**ACTIVITY:**
Below are some records; output exactly the lines from the line with "- O-Succinyl-L-homoserine => 2-Oxobutanoate." to the line with "- (S)-2-Aminobutanoate =>", both ends kept, and nothing more.

▬▬▬▬▬▬▬▬▬▬

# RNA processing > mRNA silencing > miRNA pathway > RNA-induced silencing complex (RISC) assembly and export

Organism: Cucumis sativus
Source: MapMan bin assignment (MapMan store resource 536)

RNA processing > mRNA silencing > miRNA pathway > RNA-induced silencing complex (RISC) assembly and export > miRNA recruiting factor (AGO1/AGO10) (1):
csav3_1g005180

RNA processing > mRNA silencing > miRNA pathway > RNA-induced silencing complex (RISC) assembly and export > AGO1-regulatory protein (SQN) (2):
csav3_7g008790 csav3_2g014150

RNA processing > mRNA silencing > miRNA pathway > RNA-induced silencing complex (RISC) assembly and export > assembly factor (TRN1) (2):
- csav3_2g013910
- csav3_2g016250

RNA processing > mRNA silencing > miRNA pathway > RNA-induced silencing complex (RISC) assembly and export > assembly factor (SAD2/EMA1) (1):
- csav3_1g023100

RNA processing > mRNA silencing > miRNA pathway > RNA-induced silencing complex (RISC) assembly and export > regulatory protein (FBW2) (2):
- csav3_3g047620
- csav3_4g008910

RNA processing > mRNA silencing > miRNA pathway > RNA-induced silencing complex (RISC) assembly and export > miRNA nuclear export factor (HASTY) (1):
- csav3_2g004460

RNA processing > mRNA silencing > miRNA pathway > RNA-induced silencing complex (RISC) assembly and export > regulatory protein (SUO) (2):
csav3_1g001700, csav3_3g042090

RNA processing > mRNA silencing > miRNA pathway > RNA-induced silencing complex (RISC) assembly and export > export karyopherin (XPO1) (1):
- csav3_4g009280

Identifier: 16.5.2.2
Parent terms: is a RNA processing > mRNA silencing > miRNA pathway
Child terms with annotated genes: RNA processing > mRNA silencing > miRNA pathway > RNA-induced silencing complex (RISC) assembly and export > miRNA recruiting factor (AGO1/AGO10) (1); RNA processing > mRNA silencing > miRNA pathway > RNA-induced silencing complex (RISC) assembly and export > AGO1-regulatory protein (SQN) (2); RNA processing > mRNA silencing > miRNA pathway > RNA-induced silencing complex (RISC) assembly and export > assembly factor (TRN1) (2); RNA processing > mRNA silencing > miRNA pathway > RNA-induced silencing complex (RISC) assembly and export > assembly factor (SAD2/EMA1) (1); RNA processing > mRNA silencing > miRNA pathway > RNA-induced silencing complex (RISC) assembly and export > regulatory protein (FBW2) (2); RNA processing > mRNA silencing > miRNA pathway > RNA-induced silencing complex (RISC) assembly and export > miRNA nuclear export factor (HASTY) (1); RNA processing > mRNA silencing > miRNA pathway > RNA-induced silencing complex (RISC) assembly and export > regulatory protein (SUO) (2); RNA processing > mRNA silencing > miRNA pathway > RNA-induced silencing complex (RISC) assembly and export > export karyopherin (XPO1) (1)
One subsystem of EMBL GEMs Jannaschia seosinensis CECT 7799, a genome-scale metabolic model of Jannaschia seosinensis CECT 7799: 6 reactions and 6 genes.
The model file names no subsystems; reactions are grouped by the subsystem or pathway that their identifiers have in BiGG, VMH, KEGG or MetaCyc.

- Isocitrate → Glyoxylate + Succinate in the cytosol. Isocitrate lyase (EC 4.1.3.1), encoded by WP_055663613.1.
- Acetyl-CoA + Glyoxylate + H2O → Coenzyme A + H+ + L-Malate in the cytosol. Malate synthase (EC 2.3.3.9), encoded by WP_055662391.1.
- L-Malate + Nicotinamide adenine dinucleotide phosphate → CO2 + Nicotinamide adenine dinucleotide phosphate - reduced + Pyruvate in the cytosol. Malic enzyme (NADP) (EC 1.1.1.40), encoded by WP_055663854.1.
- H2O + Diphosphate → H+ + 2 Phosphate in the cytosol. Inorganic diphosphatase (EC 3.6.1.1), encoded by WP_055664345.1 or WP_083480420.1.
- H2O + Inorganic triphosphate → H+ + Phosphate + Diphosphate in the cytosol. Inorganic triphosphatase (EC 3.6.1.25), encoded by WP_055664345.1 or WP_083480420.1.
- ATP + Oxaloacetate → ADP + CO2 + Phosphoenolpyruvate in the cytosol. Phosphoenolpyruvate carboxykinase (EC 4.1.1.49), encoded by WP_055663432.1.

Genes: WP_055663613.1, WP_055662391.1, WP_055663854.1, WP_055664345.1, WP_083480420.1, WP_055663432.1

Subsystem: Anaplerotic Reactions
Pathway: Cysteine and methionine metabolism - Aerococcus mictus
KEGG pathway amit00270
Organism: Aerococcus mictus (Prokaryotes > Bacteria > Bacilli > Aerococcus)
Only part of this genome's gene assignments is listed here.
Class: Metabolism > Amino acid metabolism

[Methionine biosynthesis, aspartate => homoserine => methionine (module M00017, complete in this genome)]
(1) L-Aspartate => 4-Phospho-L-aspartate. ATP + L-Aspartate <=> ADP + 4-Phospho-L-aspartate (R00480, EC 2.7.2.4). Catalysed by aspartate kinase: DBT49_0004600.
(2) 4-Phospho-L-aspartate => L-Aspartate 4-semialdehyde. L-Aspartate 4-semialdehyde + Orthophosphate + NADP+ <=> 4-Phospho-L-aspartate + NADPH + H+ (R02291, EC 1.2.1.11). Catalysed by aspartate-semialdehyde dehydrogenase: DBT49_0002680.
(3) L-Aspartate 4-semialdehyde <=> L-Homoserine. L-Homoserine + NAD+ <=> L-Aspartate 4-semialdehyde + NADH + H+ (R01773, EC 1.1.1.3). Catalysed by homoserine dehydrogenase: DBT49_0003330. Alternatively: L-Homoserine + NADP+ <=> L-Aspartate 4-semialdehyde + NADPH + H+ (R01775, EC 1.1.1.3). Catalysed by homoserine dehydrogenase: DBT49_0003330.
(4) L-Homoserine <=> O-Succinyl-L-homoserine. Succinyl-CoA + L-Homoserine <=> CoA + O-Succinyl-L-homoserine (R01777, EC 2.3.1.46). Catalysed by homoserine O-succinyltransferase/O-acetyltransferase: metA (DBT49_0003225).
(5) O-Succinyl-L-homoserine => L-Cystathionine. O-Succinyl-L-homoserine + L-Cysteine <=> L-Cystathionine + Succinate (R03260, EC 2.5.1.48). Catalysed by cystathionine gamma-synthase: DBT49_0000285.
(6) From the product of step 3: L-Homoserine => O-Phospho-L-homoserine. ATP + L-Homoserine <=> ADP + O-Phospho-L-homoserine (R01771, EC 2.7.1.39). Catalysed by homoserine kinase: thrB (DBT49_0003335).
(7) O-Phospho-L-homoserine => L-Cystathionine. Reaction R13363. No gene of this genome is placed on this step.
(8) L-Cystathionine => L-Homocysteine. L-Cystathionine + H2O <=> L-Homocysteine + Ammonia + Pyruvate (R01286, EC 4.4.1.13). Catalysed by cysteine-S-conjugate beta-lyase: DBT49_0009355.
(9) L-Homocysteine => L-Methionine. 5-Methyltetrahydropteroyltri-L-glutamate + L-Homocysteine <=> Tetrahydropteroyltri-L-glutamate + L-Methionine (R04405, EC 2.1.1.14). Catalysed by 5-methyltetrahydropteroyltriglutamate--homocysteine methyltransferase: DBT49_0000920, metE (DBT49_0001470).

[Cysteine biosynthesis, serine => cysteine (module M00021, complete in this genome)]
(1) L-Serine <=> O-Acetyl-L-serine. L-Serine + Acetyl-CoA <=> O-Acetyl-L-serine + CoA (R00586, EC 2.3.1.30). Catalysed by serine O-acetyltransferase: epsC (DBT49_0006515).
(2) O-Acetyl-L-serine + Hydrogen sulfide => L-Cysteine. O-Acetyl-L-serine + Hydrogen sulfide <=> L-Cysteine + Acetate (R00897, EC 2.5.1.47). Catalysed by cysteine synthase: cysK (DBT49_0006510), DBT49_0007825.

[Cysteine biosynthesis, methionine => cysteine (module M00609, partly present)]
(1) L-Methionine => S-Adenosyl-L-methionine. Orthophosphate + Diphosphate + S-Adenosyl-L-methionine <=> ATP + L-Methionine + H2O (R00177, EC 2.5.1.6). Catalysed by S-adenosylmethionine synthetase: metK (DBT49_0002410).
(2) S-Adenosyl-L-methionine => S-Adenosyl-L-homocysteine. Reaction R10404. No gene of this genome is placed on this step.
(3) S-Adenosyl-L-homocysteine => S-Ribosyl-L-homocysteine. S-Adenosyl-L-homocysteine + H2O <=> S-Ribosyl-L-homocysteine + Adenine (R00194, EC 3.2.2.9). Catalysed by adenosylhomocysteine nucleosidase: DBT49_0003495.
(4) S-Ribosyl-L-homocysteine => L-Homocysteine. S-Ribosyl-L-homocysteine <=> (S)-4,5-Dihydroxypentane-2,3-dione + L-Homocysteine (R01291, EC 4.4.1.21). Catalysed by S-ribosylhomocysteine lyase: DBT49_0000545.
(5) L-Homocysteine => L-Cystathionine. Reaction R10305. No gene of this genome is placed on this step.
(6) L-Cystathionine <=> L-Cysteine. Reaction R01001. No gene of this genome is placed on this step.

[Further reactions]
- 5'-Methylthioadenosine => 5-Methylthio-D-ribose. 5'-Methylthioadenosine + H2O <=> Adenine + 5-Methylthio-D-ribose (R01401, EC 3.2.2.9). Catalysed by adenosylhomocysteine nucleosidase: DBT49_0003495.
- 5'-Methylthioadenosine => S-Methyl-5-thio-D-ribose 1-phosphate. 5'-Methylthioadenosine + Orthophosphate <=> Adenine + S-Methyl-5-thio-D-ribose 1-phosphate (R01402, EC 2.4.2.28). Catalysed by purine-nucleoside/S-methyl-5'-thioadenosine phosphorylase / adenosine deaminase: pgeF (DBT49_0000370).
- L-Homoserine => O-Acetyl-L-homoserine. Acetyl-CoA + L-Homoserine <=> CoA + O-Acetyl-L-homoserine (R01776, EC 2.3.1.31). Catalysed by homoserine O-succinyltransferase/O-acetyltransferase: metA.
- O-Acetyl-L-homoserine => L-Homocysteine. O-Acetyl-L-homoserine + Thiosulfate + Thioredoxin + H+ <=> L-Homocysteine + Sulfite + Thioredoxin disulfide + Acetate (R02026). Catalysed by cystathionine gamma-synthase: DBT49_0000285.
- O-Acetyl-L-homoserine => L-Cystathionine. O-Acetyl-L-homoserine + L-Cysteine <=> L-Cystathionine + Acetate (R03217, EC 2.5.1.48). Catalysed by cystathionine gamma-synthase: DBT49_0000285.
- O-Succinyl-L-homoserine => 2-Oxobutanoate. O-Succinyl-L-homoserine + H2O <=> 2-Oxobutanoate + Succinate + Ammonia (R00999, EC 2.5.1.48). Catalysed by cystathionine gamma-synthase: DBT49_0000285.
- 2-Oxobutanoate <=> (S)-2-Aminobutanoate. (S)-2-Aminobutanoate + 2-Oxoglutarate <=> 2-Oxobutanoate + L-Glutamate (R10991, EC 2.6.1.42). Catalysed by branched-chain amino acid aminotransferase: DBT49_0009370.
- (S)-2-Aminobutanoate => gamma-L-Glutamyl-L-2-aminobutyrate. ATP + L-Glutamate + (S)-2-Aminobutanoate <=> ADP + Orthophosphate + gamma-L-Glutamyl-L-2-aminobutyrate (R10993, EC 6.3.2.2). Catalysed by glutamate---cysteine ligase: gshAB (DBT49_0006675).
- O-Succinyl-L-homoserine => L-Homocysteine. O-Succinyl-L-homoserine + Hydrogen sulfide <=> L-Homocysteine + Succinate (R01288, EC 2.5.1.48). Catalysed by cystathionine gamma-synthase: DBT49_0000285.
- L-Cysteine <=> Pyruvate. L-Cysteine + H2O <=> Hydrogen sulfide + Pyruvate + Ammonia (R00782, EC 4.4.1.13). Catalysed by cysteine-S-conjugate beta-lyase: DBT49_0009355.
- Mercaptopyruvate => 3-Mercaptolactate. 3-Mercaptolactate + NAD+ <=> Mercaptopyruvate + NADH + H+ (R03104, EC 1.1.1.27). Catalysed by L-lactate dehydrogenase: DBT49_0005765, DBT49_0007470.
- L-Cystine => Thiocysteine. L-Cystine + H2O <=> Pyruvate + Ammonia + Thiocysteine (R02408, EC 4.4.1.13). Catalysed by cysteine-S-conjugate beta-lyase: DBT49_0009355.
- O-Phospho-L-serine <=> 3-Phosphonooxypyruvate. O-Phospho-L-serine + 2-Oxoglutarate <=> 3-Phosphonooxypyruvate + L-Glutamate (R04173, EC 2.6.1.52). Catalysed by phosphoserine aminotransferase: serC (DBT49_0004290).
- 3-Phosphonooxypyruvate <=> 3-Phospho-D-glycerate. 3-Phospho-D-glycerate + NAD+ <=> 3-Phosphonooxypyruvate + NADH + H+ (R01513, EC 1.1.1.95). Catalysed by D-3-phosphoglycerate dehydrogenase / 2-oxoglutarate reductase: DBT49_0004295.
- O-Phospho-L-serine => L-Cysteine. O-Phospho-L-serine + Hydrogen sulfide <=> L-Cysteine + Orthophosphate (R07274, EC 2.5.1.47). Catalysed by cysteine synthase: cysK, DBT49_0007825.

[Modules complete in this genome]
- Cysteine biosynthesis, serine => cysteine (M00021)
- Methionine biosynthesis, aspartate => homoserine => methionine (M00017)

▬▬▬▬▬▬▬▬▬▬

**TASK SOLUTION:**
- O-Succinyl-L-homoserine => 2-Oxobutanoate. O-Succinyl-L-homoserine + H2O <=> 2-Oxobutanoate + Succinate + Ammonia (R00999, EC 2.5.1.48). Catalysed by cystathionine gamma-synthase: DBT49_0000285.
- 2-Oxobutanoate <=> (S)-2-Aminobutanoate. (S)-2-Aminobutanoate + 2-Oxoglutarate <=> 2-Oxobutanoate + L-Glutamate (R10991, EC 2.6.1.42). Catalysed by branched-chain amino acid aminotransferase: DBT49_0009370.
- (S)-2-Aminobutanoate => gamma-L-Glutamyl-L-2-aminobutyrate. ATP + L-Glutamate + (S)-2-Aminobutanoate <=> ADP + Orthophosphate + gamma-L-Glutamyl-L-2-aminobutyrate (R10993, EC 6.3.2.2). Catalysed by glutamate---cysteine ligase: gshAB (DBT49_0006675).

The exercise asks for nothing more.